Exercise requirements —
Collect all lines containing the word "symbols" from the data.

Input for this task —
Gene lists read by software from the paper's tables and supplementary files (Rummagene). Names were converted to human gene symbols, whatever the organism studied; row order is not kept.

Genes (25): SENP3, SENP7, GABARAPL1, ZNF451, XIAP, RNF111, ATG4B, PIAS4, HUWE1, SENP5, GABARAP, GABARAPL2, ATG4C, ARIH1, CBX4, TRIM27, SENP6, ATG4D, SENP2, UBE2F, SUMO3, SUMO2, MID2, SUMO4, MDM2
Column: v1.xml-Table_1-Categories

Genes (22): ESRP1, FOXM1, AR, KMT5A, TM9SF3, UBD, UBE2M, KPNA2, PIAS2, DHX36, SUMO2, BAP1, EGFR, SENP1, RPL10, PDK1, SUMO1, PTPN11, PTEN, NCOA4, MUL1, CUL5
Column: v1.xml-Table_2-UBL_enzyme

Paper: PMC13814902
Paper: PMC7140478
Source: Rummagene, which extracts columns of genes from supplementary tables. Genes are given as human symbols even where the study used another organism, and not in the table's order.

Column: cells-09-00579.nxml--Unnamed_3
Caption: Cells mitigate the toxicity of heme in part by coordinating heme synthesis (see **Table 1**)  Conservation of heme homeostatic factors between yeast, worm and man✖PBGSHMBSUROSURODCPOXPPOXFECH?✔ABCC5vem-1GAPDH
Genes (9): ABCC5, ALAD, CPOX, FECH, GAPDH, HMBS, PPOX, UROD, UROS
* * *
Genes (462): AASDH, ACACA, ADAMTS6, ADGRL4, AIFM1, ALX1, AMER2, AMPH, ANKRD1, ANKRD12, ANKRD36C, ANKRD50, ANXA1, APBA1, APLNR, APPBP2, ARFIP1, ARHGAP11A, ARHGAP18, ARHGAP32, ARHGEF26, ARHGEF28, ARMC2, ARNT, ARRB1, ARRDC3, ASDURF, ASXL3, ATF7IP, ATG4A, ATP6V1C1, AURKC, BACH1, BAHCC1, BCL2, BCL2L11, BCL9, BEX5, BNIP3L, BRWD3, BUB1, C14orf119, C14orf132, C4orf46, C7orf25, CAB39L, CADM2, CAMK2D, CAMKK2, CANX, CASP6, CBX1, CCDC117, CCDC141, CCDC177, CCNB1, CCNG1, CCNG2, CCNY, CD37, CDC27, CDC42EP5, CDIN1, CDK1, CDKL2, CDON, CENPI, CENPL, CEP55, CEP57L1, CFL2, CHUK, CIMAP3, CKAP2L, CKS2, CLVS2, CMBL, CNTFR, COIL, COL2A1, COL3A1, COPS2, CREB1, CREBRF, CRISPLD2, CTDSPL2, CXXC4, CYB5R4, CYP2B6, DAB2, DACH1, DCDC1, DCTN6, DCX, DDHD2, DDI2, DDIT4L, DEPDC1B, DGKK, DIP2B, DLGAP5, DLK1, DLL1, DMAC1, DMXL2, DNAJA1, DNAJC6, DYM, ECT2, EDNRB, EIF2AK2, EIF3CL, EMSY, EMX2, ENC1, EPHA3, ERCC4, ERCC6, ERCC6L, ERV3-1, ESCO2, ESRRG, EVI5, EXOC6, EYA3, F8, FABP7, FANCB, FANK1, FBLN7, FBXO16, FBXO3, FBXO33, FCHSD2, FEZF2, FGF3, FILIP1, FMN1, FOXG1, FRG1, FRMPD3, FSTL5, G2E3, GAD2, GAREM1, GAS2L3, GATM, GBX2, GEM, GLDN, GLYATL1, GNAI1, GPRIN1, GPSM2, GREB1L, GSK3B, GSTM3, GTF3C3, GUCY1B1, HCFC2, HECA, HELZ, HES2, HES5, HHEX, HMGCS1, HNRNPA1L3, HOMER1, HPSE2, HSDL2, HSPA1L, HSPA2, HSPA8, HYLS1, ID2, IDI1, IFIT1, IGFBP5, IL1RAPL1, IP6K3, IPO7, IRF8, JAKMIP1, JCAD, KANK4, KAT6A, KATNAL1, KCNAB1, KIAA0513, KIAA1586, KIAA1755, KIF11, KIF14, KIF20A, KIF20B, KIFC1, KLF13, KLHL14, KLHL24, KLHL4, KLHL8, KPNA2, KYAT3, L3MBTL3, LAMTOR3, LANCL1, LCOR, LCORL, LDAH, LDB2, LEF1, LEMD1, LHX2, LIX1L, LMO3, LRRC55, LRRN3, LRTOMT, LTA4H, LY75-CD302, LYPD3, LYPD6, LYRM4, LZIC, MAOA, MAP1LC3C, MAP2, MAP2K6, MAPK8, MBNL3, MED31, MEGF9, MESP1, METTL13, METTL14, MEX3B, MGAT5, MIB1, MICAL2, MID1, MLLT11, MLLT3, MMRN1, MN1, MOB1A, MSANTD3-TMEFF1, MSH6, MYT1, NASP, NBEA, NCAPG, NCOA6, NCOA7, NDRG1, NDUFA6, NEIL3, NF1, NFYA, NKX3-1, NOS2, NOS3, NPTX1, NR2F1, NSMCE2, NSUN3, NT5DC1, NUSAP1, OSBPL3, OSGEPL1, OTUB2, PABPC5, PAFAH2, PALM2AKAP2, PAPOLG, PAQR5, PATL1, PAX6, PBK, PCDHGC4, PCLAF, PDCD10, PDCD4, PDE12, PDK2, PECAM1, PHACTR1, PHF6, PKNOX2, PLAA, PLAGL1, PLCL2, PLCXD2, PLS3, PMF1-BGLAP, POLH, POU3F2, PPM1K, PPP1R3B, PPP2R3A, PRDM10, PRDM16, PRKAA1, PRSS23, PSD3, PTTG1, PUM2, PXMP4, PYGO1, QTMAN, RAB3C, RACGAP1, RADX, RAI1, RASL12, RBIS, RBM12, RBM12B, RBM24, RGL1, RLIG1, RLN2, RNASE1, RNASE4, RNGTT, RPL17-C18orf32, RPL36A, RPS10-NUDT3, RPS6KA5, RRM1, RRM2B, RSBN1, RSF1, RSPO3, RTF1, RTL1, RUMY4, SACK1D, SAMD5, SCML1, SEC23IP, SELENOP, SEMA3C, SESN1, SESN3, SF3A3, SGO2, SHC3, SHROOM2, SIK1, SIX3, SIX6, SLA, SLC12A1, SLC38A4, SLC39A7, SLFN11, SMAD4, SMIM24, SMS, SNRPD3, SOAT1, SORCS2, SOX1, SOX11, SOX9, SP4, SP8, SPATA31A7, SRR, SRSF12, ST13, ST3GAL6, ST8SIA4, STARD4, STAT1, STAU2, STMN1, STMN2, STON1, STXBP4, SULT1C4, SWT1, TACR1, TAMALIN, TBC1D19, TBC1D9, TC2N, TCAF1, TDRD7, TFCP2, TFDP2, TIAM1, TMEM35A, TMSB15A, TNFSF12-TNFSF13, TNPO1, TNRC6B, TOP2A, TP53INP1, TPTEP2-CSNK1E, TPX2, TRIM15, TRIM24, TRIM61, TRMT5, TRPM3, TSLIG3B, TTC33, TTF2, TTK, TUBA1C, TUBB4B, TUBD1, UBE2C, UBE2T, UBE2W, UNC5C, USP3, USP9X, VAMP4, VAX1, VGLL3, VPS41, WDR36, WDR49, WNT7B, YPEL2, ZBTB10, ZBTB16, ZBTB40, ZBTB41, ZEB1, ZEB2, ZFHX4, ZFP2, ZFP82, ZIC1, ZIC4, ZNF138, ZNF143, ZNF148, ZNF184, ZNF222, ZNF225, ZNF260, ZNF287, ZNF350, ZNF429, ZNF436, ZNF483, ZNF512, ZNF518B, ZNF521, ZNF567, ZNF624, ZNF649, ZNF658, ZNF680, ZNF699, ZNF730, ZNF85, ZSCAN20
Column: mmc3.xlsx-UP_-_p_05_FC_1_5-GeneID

Response area —
Gene lists read by software from the paper's tables and supplementary files (Rummagene). Names were converted to human gene symbols, whatever the organism studied; row order is not kept.
Source: Rummagene, which extracts columns of genes from supplementary tables. Genes are given as human symbols even where the study used another organism, and not in the table's order.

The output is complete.